Records drawn from a dataset:
AMP biosynthesis via de novo pathway in Ochrobactrum quorumnocens

Class: Purine metabolism. Proteins placed by automatic annotation (unreviewed entries).

Sub-pathway: AMP from IMP
Step 1 of 2: adenylosuccinate synthase (EC 6.3.4.4). Genes: purA (F3W84_19330, A0A248UEG4)
  IMP + L-aspartate + GTP = N(6)-(1,2-dicarboxyethyl)-AMP + GDP + phosphate + 2 H(+) [RHEA:15753]
Step 2 of 2: adenylosuccinate lyase (EC 4.3.2.2). Genes: F3W84_23000 (A0A5N1JJN7)
  (2S)-2-[5-amino-1-(5-phospho-beta-D-ribosyl)imidazole-4-carboxamido]succinate = 5-amino-1-(5-phospho-beta-D-ribosyl)imidazole-4-carboxamide + fumarate [RHEA:23920]
  N(6)-(1,2-dicarboxyethyl)-AMP = fumarate + AMP [RHEA:16853]
[Further reactions]
* Hexadecanoic acid => Palmitoyl-CoA. ATP + Hexadecanoic acid + CoA <=> AMP + Palmitoyl-CoA + Diphosphate (R01280, EC 6.2.1.3). Catalysed by long-chain-fatty-acid---CoA ligase: LC071_01700, LC071_01730, LC071_15150.
* Acyl-[acyl-carrier protein] + Malonyl-[acyl-carrier protein] => 3-Oxoacyl-[acyl-carrier protein]. Acyl-[acyl-carrier protein] + Malonyl-[acyl-carrier protein] <=> 3-Oxoacyl-[acyl-carrier protein] + CO2 + Acyl-carrier protein (R02768, EC 2.3.1.179). Catalysed by 3-oxoacyl-[acyl-carrier-protein] synthase II: fabF.
* 3-Oxoacyl-[acyl-carrier protein] <=> (3R)-3-Hydroxyacyl-[acyl-carrier protein]. (3R)-3-Hydroxyacyl-[acyl-carrier protein] + NADP+ <=> 3-Oxoacyl-[acyl-carrier protein] + NADPH + H+ (R02767, EC 1.1.1.100). Catalysed by 3-oxoacyl-[acyl-carrier protein] reductase: fabG, LC071_16495, LC071_22170.
* (3R)-3-Hydroxyacyl-[acyl-carrier protein] <=> trans-2,3-Dehydroacyl-[acyl-carrier protein]. (3R)-3-Hydroxyacyl-[acyl-carrier protein] <=> trans-2,3-Dehydroacyl-[acyl-carrier protein] + H2O (R10208, EC 4.2.1.59). Catalysed by 3-hydroxyacyl-[acyl-carrier-protein] dehydratase: fabZ.
* trans-2,3-Dehydroacyl-[acyl-carrier protein] <=> Acyl-[acyl-carrier protein]. Acyl-[acyl-carrier protein] + NAD+ <=> trans-2,3-Dehydroacyl-[acyl-carrier protein] + NADH + H+ (R01403, EC 1.3.1.9). Catalysed by enoyl-[acyl-carrier protein] reductase I: fabI; enoyl-[acyl-carrier protein] reductase II: LC071_15200.
* trans-2,3-Dehydroacyl-[acyl-carrier protein] <=> Acyl-[acyl-carrier protein]. Acyl-[acyl-carrier protein] + NADP+ <=> trans-2,3-Dehydroacyl-[acyl-carrier protein] + NADPH + H+ (R01404, EC 1.3.1.10). Catalysed by enoyl-[acyl-carrier protein] reductase I: fabI.
* Hexadecanoyl-[acp] + Malonyl-[acyl-carrier protein] => 3-Oxostearoyl-[acp]. Hexadecanoyl-[acp] + Malonyl-[acyl-carrier protein] <=> 3-Oxostearoyl-[acp] + Acyl-carrier protein + CO2 (R07762, EC 2.3.1.179). Catalysed by 3-oxoacyl-[acyl-carrier-protein] synthase II: fabF.
* 3-Oxostearoyl-[acp] <=> (3R)-3-Hydroxyoctadecanoyl-[acyl-carrier protein]. 3-Oxostearoyl-[acp] + NADPH + H+ <=> (3R)-3-Hydroxyoctadecanoyl-[acyl-carrier protein] + NADP+ (R07763, EC 1.1.1.100). Catalysed by 3-oxoacyl-[acyl-carrier protein] reductase: fabG, LC071_16495, LC071_22170.
* (3R)-3-Hydroxyoctadecanoyl-[acyl-carrier protein] <=> (2E)-Octadecenoyl-[acp]. (3R)-3-Hydroxyoctadecanoyl-[acyl-carrier protein] <=> (2E)-Octadecenoyl-[acp] + H2O (R07764, EC 2.3.1.-, 4.2.1.-). Catalysed by 3-hydroxyacyl-[acyl-carrier-protein] dehydratase: fabZ.
* (2E)-Octadecenoyl-[acp] <=> Octadecanoyl-[acyl-carrier protein]. (2E)-Octadecenoyl-[acp] + NADH + H+ <=> Octadecanoyl-[acyl-carrier protein] + NAD+ (R07765, EC 1.3.1.9). Catalysed by enoyl-[acyl-carrier protein] reductase I: fabI; enoyl-[acyl-carrier protein] reductase II: LC071_15200.
* Long-chain fatty acid => Long-chain acyl-CoA. ATP + Long-chain fatty acid + CoA <=> AMP + Diphosphate + Long-chain acyl-CoA (R00390, EC 6.2.1.3). Catalysed by long-chain-fatty-acid---CoA ligase: LC071_01700, LC071_01730, LC071_15150.

[Other genes on the map]
* acpP (LC071_21850): acyl carrier protein [K02078]

[Modules complete in this genome]
* beta-Oxidation, acyl-CoA synthesis (M00086)
* Fatty acid biosynthesis, initiation (M00082)
* Fatty acid biosynthesis, elongation (M00083)
Gut microbiome atlas model msp_1850: Exchange and demand reactions
Organism: unclassified Ruminococcaceae (metagenomic species pangenome msp_1850)
113 reactions.

Boundary reactions, boundary, both ways: Cl-; Cu2+; Mg; Ca2+; H2O; H2; Fe2+; fe3; L-Alanine; L-Arginine; L-Asparagine; L-Aspartate; L-Cysteine; L-Glutamate; L-Glutamine; L-Histidine; L-Isoleucine; L-Leucine; L-Lysine; L-Methionine; L-Phenylalanine; L-Threonine; L-Tryptophan; L-Tyrosine; L-Valine; Glycine; L-Proline; Mn2+; Co2+; Folate; H+; Zn2+; L-Serine.
Boundary reactions, boundary, closed by default: Sulfate; O2; H2S; Amylotriose; BIOT; D-Alanine; Deoxyguanosine; Deoxyuridine; Glycerol; GSH; Guanine; Homocysteine; L-Inositol; Ornithine; PPi; 5'-Deoxyadenosine; Calomide; Citrate; Cys-Gly; Dulcose; Glycolaldehyde; Maltohexaose; Methanol; Putrescine; Sorbitol; Spermidine; Thiamin; TRHL; Adenine; D-Glutamate; N-Acetyl-D-mannosamine; Siroheme; Menaquinone 7; 2-Demethylmenaquinone 8; Menaquinone 8; Ubiquinone-8; Neu5Ac; Nicotinamide ribonucleotide; 1,2-Diacyl-sn-glycerol dioctadecanoyl; L-Fucose; Arabinan; Amylose; Melitose; H2O2; Sulfite.
Boundary reactions, boundary, leaves the system: NH3; Biomass; Ethanol; Formate; Propionate; CO2; Acetate; Succinate; Acetaldehyde; Choline; Acetoacetate; Fumarate; Isovaleric acid.
Boundary reactions, boundary, enters the system: Nitrite; Phosphate; D-Glucose; AMP; Deoxyadenosine; D-Ribose; Heme; HYXN; LACT; L-Arabinose; Maltose; Niacin; Pyridoxal; Riboflavin; Sucrose; Uracil; PAN; D-Fructose; D-Mannose; beta D-Galactose; Starch; Melibiose.
# Cyanoamino acid metabolism - Staphylococcus edaphicus
KEGG pathway seda00460
Organism: Staphylococcus edaphicus (Prokaryotes > Bacteria > Bacilli > Staphylococcus)
Class: Metabolism > Metabolism of other amino acids

## Reactions
* L-Asparagine => L-Aspartate. L-Asparagine + H2O <=> L-Aspartate + Ammonia (R00485, EC 3.5.1.1). Catalysed by L-asparaginase: MNY58_07120.
* 3-Cyano-L-alanine => gamma-Glutamyl-beta-cyanoalanine. 3-Cyano-L-alanine + L-Glutamate <=> gamma-Glutamyl-beta-cyanoalanine + H2O (R03970, EC 2.3.2.2). Catalysed by gamma-glutamyltranspeptidase / glutathione hydrolase: MNY58_01935.
* 3-Aminopropiononitrile => gamma-Glutamyl-beta-aminopropiononitrile. 3-Aminopropiononitrile + L-Glutamate <=> gamma-Glutamyl-beta-aminopropiononitrile + H2O (R03971, EC 2.3.2.2). Catalysed by gamma-glutamyltranspeptidase / glutathione hydrolase: MNY58_01935.
* Glycine <=> L-Serine. 5,10-Methylenetetrahydrofolate + Glycine + H2O <=> Tetrahydrofolate + L-Serine (R00945, EC 2.1.2.1). Catalysed by glycine hydroxymethyltransferase: MNY58_04130.
# Taurine and hypotaurine metabolism - Candidatus Lokiarchaeum sp. GC14_75
KEGG pathway loki00430
Organism: Candidatus Lokiarchaeum sp. GC14_75 (Prokaryotes > Archaea > Promethearchaeota > Lokiarchaeum)
Class: Metabolism > Metabolism of other amino acids

Reactions:
* Taurine => 5-L-Glutamyl-taurine. (5-L-Glutamyl)-peptide + Taurine <=> Peptide + 5-L-Glutamyl-taurine (R01687, EC 2.3.2.2). Catalysed by gamma-glutamyltranspeptidase / glutathione hydrolase: Lokiarch_21090, Lokiarch_21450, ywrD (Lokiarch_32890).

* [TASK INSTRUCTIONS]
Among the lines above, which ones hold the string "Organism"? Show them.

* [TASK SOLUTION]
Organism: unclassified Ruminococcaceae (metagenomic species pangenome msp_1850)
Organism: Staphylococcus edaphicus (Prokaryotes > Bacteria > Bacilli > Staphylococcus)
Organism: Candidatus Lokiarchaeum sp. GC14_75 (Prokaryotes > Archaea > Promethearchaeota > Lokiarchaeum)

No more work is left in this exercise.